======== Data shown
Pathway: Glycosaminoglycan biosynthesis - chondroitin sulfate / dermatan sulfate - Lynx rufus (bobcat)
KEGG pathway lruf00532
Organism: Lynx rufus (bobcat) (Eukaryotes > Animals > Mammals > Carnivora)
Class: Metabolism > Glycan biosynthesis and metabolism

Glycosaminoglycans (GAGs) are linear polysaccharide chains consisting of repeating disaccharide units and form proteglycans by covalently attaching to their core proteins. Chondroitin sulfate (CS) is a glycosaminoglycan with the disaccharide unit of beta-D-galactosamine (GalNAc) and beta-D-glucuronic acid (GlcA), and often modified with ester-linked sulfate at certain positions. Dermatan sulfate (DS) is a modified form of CS, in which a portion of D-glucuronate residues is epimerized to L-iduronates (IdoA). CS and DS are linked to serine residues in core proteins via a linkage tetrasaccharide formed by the transfer of xylose and three more residues. The assembly process of CS is initiated by transferring GalNAc residue to the linkage tetrasaccharide. The polymerization is catalyzed by bifunctional enzymes (chondroitin synthases) possessing both beta 1,3 glucuronosyltransferase and beta 1,4 N-acetylgalactosaminyltransferase activities. Chondroitin polymerization also requires the action of the chondroitin polymerizing factor. There are various O-sulfation patterns in CS and DS, where 4-O sulfation and 6-O sulfation of GalNAc and 2-O-sulfation of the uronic acids (GlcA / IdoA) are mainly found.

[Glycosaminoglycan biosynthesis, linkage tetrasaccharide (module M00057, complete in this genome)]
Step 1: [Protein]-L-serine => (Xyl)1 (Ser)1. UDP-D-xylose + [Protein]-L-serine <=> UDP + G00154 (R05925, EC 2.4.2.26). Catalysed by protein xylosyltransferase: XYLT2 (124513232), XYLT1 (124517689).
Step 2: (Xyl)1 (Ser)1 => (Gal)1 (Xyl)1 (Ser)1. UDP-D-galactose + G00154 <=> UDP + G00155 (R05926, EC 2.4.1.133). Catalysed by xylosylprotein 4-beta-galactosyltransferase: B4GALT7 (124514962).
Step 3: (Gal)1 (Xyl)1 (Ser)1 => (Gal)2 (Xyl)1 (Ser)1. UDP-D-galactose + G00155 <=> UDP + G00156 (R05927, EC 2.4.1.134). Catalysed by galactosylxylosylprotein 3-beta-galactosyltransferase: B3GALT6 (124514991).
Step 4: (Gal)2 (Xyl)1 (Ser)1 => (Gal)2 (GlcA)1 (Xyl)1 (Ser)1. UDP-D-glucuronate + G00156 <=> UDP + G00157 (R05928, EC 2.4.1.135). Catalysed by galactosylgalactosylxylosylprotein 3-beta-glucuronosyltransferase 3: B3GAT3 (124505796).

[Glycosaminoglycan biosynthesis, chondroitin sulfate backbone (module M00058, complete in this genome)]
Step 1: (Gal)2 (GlcA)1 (Xyl)1 (Ser)1 => (Gal)2 (GalNAc)1 (GlcA)1 (Xyl)1 (Ser)1. UDP-N-acetyl-D-galactosamine + G00157 <=> UDP + G00158 (R05929, EC 2.4.1.174). Catalysed by chondroitin sulfate N-acetylgalactosaminyltransferase 1/2: CSGALNACT2 (124506976), CSGALNACT1 (124520867).
Step 2: (Gal)2 (GalNAc)1 (GlcA)1 (Xyl)1 (Ser)1 => (Gal)2 (GalNAc)1 (GlcA)2 (Xyl)1 (Ser)1. UDP-D-glucuronate + G00158 <=> UDP + G00159 (R05931, EC 2.4.1.226). Catalysed by chondroitin polymerizing factor: CHPF (124516148); chondroitin polymerizing factor 2: CHPF2 (124523677); chondroitin sulfate synthase: CHSY3 (124515370), CHSY1 (124517235).
Step 3: (Gal)2 (GalNAc)1 (GlcA)2 (Xyl)1 (Ser)1 => (Gal)2 (GalNAc)2 (GlcA)2 (Xyl)1 (Ser)1. UDP-N-acetyl-D-galactosamine + G00159 <=> UDP + G00160 (R05932, EC 2.4.1.175). Catalysed by chondroitin polymerizing factor: CHPF; chondroitin sulfate synthase: CHSY3, CHSY1.

[Further reactions]
- Chondroitin <=> Dermatan (R04104, EC 5.1.3.19). Catalysed by chondroitin-glucuronate 5-epimerase: DSEL (124517095), DSE (124528747).

[Other genes on the map]
- CHST11 (124502460): chondroitin 4-sulfotransferase 11 [K01017; EC 2.8.2.5]
- CHST3 (124506886): chondroitin 6-sulfotransferase 3 [K01020; EC 2.8.2.17]
- CHST15 (124507205): carbohydrate sulfotransferase 15 [K08106; EC 2.8.2.33]
- CHST14 (124508094): dermatan 4-sulfotransferase 1 [K08105; EC 2.8.2.35]
- CHST7 (124509476): chondroitin 6-sulfotransferase 7 [K04743; EC 2.8.2.17]
- CHST12 (124519233): chondroitin 4-sulfotransferase 12 [K04742; EC 2.8.2.5]
- CHST13 (124524960): chondroitin 4-sulfotransferase 13 [K07779; EC 2.8.2.5]
- UST (124527925): dermatan/chondrotin sulfate uronyl 2-O-sulfotransferase UST [K03193; EC 2.8.2.-]

[Compounds on the map]
3'-Phosphoadenylyl sulfate; Adenosine 3',5'-bisphosphate; Chondroitin; Dermatan; [Protein]-L-serine; (Xyl)1 (Ser)1; (Gal)1 (Xyl)1 (Ser)1; (Gal)2 (Xyl)1 (Ser)1; (Gal)2 (GlcA)1 (Xyl)1 (Ser)1; (Gal)2 (GalNAc)1 (GlcA)1 (Xyl)1 (Ser)1; (Gal)2 (GalNAc)1 (GlcA)2 (Xyl)1 (Ser)1; (Gal)2 (GalNAc)2 (GlcA)2 (Xyl)1 (Ser)1

[Modules complete in this genome]
- Glycosaminoglycan biosynthesis, linkage tetrasaccharide (M00057)
- Glycosaminoglycan biosynthesis, chondroitin sulfate backbone (M00058)

[Related pathways]
- Glycosaminoglycan degradation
================
■ Goal of the exercise ■
Lines of the listing above that include the string "this" should each be copied.

■ Response to the task ■
[Glycosaminoglycan biosynthesis, linkage tetrasaccharide (module M00057, complete in this genome)]
[Glycosaminoglycan biosynthesis, chondroitin sulfate backbone (module M00058, complete in this genome)]
[Modules complete in this genome]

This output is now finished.